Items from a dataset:
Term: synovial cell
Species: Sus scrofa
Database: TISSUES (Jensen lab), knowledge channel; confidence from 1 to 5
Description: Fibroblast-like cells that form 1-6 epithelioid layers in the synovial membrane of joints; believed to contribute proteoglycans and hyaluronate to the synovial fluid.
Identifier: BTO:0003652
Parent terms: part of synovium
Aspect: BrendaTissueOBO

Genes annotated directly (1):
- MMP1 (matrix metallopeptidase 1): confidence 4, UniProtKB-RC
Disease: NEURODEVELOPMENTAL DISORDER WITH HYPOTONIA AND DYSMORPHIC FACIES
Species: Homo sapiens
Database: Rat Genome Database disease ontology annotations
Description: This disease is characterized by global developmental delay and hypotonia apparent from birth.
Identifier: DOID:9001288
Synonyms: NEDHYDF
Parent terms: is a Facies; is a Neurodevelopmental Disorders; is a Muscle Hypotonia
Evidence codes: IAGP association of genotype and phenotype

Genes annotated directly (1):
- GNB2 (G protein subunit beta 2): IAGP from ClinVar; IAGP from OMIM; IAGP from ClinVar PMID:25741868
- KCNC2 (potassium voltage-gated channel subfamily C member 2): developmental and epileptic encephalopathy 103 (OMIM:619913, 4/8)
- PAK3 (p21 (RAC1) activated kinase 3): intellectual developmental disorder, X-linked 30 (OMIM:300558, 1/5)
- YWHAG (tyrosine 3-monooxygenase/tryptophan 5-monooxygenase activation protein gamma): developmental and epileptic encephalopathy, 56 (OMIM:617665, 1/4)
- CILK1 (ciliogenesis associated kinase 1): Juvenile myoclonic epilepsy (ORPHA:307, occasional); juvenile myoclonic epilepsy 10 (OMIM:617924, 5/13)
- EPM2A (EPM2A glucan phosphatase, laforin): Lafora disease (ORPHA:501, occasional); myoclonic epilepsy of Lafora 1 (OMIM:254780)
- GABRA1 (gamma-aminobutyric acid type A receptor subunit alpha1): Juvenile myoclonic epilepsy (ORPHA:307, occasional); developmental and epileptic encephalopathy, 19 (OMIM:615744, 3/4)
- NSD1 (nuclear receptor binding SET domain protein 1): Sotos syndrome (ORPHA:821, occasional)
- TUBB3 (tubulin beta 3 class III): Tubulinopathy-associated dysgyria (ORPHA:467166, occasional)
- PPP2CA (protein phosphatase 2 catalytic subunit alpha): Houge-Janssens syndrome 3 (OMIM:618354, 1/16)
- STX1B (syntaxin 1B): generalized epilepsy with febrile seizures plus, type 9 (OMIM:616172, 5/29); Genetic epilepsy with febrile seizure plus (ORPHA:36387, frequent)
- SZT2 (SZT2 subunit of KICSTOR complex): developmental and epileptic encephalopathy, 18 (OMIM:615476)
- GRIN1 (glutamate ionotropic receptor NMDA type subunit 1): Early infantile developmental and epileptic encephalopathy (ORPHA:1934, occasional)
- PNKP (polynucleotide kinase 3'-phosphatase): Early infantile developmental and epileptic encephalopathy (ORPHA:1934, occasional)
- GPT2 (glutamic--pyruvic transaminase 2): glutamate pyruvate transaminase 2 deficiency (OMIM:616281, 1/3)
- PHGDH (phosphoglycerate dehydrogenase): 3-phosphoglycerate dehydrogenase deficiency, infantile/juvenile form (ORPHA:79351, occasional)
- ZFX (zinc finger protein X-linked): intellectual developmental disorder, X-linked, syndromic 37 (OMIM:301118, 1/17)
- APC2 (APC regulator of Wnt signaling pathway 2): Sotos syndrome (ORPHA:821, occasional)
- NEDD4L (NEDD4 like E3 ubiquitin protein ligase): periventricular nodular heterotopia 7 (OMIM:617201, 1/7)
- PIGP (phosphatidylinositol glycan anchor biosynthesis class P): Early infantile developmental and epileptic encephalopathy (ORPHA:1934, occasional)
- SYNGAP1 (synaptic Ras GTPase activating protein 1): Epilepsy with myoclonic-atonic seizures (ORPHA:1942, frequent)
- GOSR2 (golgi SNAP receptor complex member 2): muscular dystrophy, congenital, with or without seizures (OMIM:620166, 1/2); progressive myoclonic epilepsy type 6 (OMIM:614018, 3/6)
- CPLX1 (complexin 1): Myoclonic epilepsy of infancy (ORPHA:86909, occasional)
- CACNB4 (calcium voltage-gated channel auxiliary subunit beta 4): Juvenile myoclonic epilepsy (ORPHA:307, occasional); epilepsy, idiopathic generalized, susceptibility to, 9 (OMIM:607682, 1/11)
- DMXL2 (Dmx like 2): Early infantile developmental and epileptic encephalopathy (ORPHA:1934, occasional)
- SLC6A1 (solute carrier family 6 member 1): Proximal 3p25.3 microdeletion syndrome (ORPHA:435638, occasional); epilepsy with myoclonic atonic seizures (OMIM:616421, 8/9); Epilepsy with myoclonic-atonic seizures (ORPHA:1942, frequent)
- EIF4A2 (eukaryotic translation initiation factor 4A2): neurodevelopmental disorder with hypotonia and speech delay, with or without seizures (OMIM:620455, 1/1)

...

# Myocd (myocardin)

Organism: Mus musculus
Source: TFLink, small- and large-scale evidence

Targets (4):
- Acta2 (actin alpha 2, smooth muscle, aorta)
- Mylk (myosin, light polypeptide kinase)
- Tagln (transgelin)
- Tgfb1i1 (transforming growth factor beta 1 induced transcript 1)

= About this exercise =
Copy only this part of the entries above: the line with "Term: synovial cell", the line with "- PPP2CA (protein", and the lines between, all exactly as written.

= Expected answer =
Term: synovial cell
Species: Sus scrofa
Database: TISSUES (Jensen lab), knowledge channel; confidence from 1 to 5
Description: Fibroblast-like cells that form 1-6 epithelioid layers in the synovial membrane of joints; believed to contribute proteoglycans and hyaluronate to the synovial fluid.
Identifier: BTO:0003652
Parent terms: part of synovium
Aspect: BrendaTissueOBO

Genes annotated directly (1):
- MMP1 (matrix metallopeptidase 1): confidence 4, UniProtKB-RC
Disease: NEURODEVELOPMENTAL DISORDER WITH HYPOTONIA AND DYSMORPHIC FACIES
Species: Homo sapiens
Database: Rat Genome Database disease ontology annotations
Description: This disease is characterized by global developmental delay and hypotonia apparent from birth.
Identifier: DOID:9001288
Synonyms: NEDHYDF
Parent terms: is a Facies; is a Neurodevelopmental Disorders; is a Muscle Hypotonia
Evidence codes: IAGP association of genotype and phenotype

Genes annotated directly (1):
- GNB2 (G protein subunit beta 2): IAGP from ClinVar; IAGP from OMIM; IAGP from ClinVar PMID:25741868
- KCNC2 (potassium voltage-gated channel subfamily C member 2): developmental and epileptic encephalopathy 103 (OMIM:619913, 4/8)
- PAK3 (p21 (RAC1) activated kinase 3): intellectual developmental disorder, X-linked 30 (OMIM:300558, 1/5)
- YWHAG (tyrosine 3-monooxygenase/tryptophan 5-monooxygenase activation protein gamma): developmental and epileptic encephalopathy, 56 (OMIM:617665, 1/4)
- CILK1 (ciliogenesis associated kinase 1): Juvenile myoclonic epilepsy (ORPHA:307, occasional); juvenile myoclonic epilepsy 10 (OMIM:617924, 5/13)
- EPM2A (EPM2A glucan phosphatase, laforin): Lafora disease (ORPHA:501, occasional); myoclonic epilepsy of Lafora 1 (OMIM:254780)
- GABRA1 (gamma-aminobutyric acid type A receptor subunit alpha1): Juvenile myoclonic epilepsy (ORPHA:307, occasional); developmental and epileptic encephalopathy, 19 (OMIM:615744, 3/4)
- NSD1 (nuclear receptor binding SET domain protein 1): Sotos syndrome (ORPHA:821, occasional)
- TUBB3 (tubulin beta 3 class III): Tubulinopathy-associated dysgyria (ORPHA:467166, occasional)
- PPP2CA (protein phosphatase 2 catalytic subunit alpha): Houge-Janssens syndrome 3 (OMIM:618354, 1/16)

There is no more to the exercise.